On the subject of economic sustainability however, is the significant issue of our four largest retail banks (ANZ, ASB, BNZ and Westpac) and their collective annual profits of over $5 billion which are returned to Australian parent companies. I wonder what proportion of these returns is being re-invested back into NZ. There must also be a duty of service to New Zealanders, including those based in small towns and rural areas, while we are seeing more and more bank closures in provincial NZ. It also surprises me that the market share of NZ-owned banks, including The Co-operative Bank, SBS Bank (NZ’s oldest registered co-operative), TSB and Kiwibank is less than 10%, given these banks provide competitive services and interest rates (investment and lending), and return their profits to their members i.e. New Zealanders.

Why aren’t more Kiwis banking locally? Why can’t Kiwibank become at least 60% member (customer) owned and therefore constitute being a co-operative? And perhaps the biggest question of all, is this huge transfer of funds to Australian banks each year sustainable for NZ as a country?

Skills shortages

Skill shortages and other capacity constraints are biting in some sectors, our building and construction industry probably at the forefront. Profit margins are under pressure, the labour market is tightening and the migration cycle appears to have peaked a year ago.

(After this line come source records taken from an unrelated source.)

  3-Sulfocatechol <=> 2-Hydroxymuconate. 3-Sulfocatechol + Oxygen + H2O <=> 2-Hydroxymuconate + Sulfite (R07795, EC 1.13.11.2). Catalysed by catechol 2,3-dioxygenase: H6H00_18750, H6H00_29765, H6H00_29770.
  1,2-Dichloroethane <=> 2-Chloroethanol. 1,2-Dichloroethane + H2O <=> 2-Chloroethanol + Hydrochloric acid (R05284, EC 3.8.1.5). Catalysed by haloalkane dehalogenase: H6H00_12890.
  Chloroacetaldehyde <=> Chloroacetic acid. Chloroacetaldehyde + NAD+ + H2O <=> Chloroacetic acid + NADH + H+ (R05286, EC 1.2.1.3). Catalysed by aldehyde dehydrogenase (NAD+): H6H00_00680, H6H00_12865, H6H00_15225, H6H00_18350, H6H00_19275, H6H00_29260, H6H00_29470.
  Chloroacetic acid <=> Glycolate. Chloroacetic acid + H2O <=> Glycolate + Hydrochloric acid (R05287, EC 3.8.1.2, 3.8.1.3). Catalysed by 2-haloacid dehalogenase: H6H00_07980, H6H00_22800; haloacetate dehalogenase: H6H00_13345.
  trans-1,3-Dichloropropene <=> trans-3-Chloro-2-propene-1-ol. trans-1,3-Dichloropropene + H2O <=> trans-3-Chloro-2-propene-1-ol + Hydrochloric acid (R05367, EC 3.8.1.5). Catalysed by haloalkane dehalogenase: H6H00_12890.
  trans-3-Chloroallyl aldehyde <=> trans-3-Chloroacrylic acid. trans-3-Chloroallyl aldehyde + H2O <=> trans-3-Chloroacrylic acid + 2 H+ (R05237, EC 1.2.1.3). Catalysed by aldehyde dehydrogenase (NAD+): H6H00_00680, H6H00_12865, H6H00_15225, H6H00_18350, H6H00_19275, H6H00_29260, H6H00_29470.
  cis-1,3-Dichloropropene <=> cis-3-Chloro-2-propene-1-ol. cis-1,3-Dichloropropene + H2O <=> cis-3-Chloro-2-propene-1-ol + Hydrochloric acid (R05368, EC 3.8.1.5). Catalysed by haloalkane dehalogenase: H6H00_12890.
  cis-3-Chloroallyl aldehyde <=> cis-3-Chloroacrylic acid. cis-3-Chloroallyl aldehyde + H2O <=> cis-3-Chloroacrylic acid + 2 H+ (R05238, EC 1.2.1.3). Catalysed by aldehyde dehydrogenase (NAD+): H6H00_00680, H6H00_12865, H6H00_15225, H6H00_18350, H6H00_19275, H6H00_29260, H6H00_29470.
  1,3,4,6-Tetrachloro-1,4-cyclohexadiene <=> 2,4,5-Trichloro-2,5-cyclohexadiene-1-ol. 1,3,4,6-Tetrachloro-1,4-cyclohexadiene + H2O <=> 2,4,5-Trichloro-2,5-cyclohexadiene-1-ol + Hydrochloric acid (R05369, EC 3.8.1.5). Catalysed by haloalkane dehalogenase: H6H00_12890.
  2,4,5-Trichloro-2,5-cyclohexadiene-1-ol <=> 2,5-Dichloro-2,5-cyclohexadiene-1,4-diol. 2,4,5-Trichloro-2,5-cyclohexadiene-1-ol + H2O <=> 2,5-Dichloro-2,5-cyclohexadiene-1,4-diol + Hydrochloric acid (R05370, EC 3.8.1.5). Catalysed by haloalkane dehalogenase: H6H00_12890.
  2,4-Dichlorophenol <=> 3,5-Dichlorocatechol. 2,4-Dichlorophenol + Oxygen + NADPH + H+ <=> 3,5-Dichlorocatechol + NADP+ + H2O (R03997, EC 1.14.13.20). Catalysed by 2,4-dichlorophenol 6-monooxygenase: H6H00_04965, H6H00_25965.
  3-Vinylcatechol <=> 2-Hydroxy-6-oxoocta-2,4,7-trienoate. 3-Vinylcatechol + Oxygen <=> 2-Hydroxy-6-oxoocta-2,4,7-trienoate (R05404, EC 1.13.11.2). Catalysed by catechol 2,3-dioxygenase: H6H00_18750, H6H00_29765, H6H00_29770.
  2-Hydroxy-6-oxoocta-2,4,7-trienoate <=> 2-Hydroxy-2,4-pentadienoate + Acrylic acid. 2-Hydroxy-6-oxoocta-2,4,7-trienoate + H2O <=> 2-Hydroxy-2,4-pentadienoate + Acrylic acid (R05362, EC 3.7.1.9). Catalysed by 2-hydroxymuconate-semialdehyde hydrolase: H6H00_08540.
  Benzoylacetyl-CoA <=> Benzoyl-CoA. Benzoylacetyl-CoA + CoA <=> Benzoyl-CoA + Acetyl-CoA (R05506, EC 2.3.1.16). Catalysed by acetyl-CoA acyltransferase: H6H00_01960, H6H00_18875, H6H00_19560, H6H00_30690.
  3-(2,3-Dihydroxyphenyl)propanoate <=> 2-Hydroxy-6-oxonona-2,4-diene-1,9-dioate. 3-(2,3-Dihydroxyphenyl)propanoate + Oxygen <=> 2-Hydroxy-6-oxonona-2,4-diene-1,9-dioate (R04376, EC 1.13.11.16). Catalysed by 2,3-dihydroxyphenylpropionate 1,2-dioxygenase: H6H00_18710, H6H00_24660, H6H00_25985.
  3-(3-Hydroxyphenyl)propanoic acid <=> 3-(2,3-Dihydroxyphenyl)propanoate. 3-(3-Hydroxyphenyl)propanoic acid + Oxygen + NADH + H+ <=> 3-(2,3-Dihydroxyphenyl)propanoate + H2O + NAD+ (R06786, EC 1.14.13.127). Catalysed by 3-(3-hydroxy-phenyl)propionate hydroxylase: H6H00_20925, H6H00_24755.
  Phenylpropanoate <=> cis-3-(Carboxy-ethyl)-3,5-cyclo-hexadiene-1,2-diol. Phenylpropanoate + Oxygen + NADH + H+ <=> cis-3-(Carboxy-ethyl)-3,5-cyclo-hexadiene-1,2-diol + NAD+ (R06782, EC 1.14.12.19). Catalysed by 3-phenylpropionate/trans-cinnamate dioxygenase ferredoxin component: H6H00_10410, H6H00_30550.
  2-Hydroxy-6-oxo-octa-2,4-dienoate <=> 2-Hydroxy-2,4-pentadienoate + Propanoate. 2-Hydroxy-6-oxo-octa-2,4-dienoate + H2O <=> 2-Hydroxy-2,4-pentadienoate + Propanoate (R05366, EC 3.7.1.-). Catalysed by 2-hydroxy-6-oxo-octa-2,4-dienoate hydrolase: H6H00_18640.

But the population and workforce gain from immigration remains very high by historical standards and the Government is working on plans for addressing regional skill shortage lists, recognising the shortcomings of national ones. Developing effective ITO’s and successfully encouraging our younger generations into seeking relevant skills training obviously hold the key longer term, and more so than immigration in terms of sustainability.


An interesting paper written by Paul Conway, and published on the NZ Productivity Commission’s website, states that capital invested per hour worked across the New Zealand economy was almost 40 per cent lower than in Australia, with New Zealand firms investing considerably less per hour worked in 19 of the 24 industries included in the study. In particular, weak investment by New Zealand’s largest firms was said to reflect governance issues with many of NZ’s larger organisations reluctant to provide capital for growth and a strong aversion to risk.

Conway states: “Most obviously, public and private investment in R&D as a share of GDP is among the lowest in the OECD, with New Zealand’s larger firms performing particularly poorly. In part, this reflects the structure of the New Zealand economy and composition of exports, which are skewed towards low-R&D industries and products respectively.”

Clearly NZ businesses must be seeking to add value wherever possible rather than providing commodities to overseas markets, the exporting of raw logs and live sheep being prime examples. Investment in R&D holds the key.


Focusing on all of the above is just as important for the Business Advisory Council as being a bridge between business and our Government. Our co-operative sector, which currently generates almost one fifth of our GDP and employs over 50,000 people, can play a big part in advising this Council, and therefore our government, while also helping to drive true sustainability across NZ business, our environment and amongst our people. The Business Advisory Council now has a grand opportunity to help steer our new government in the right direction.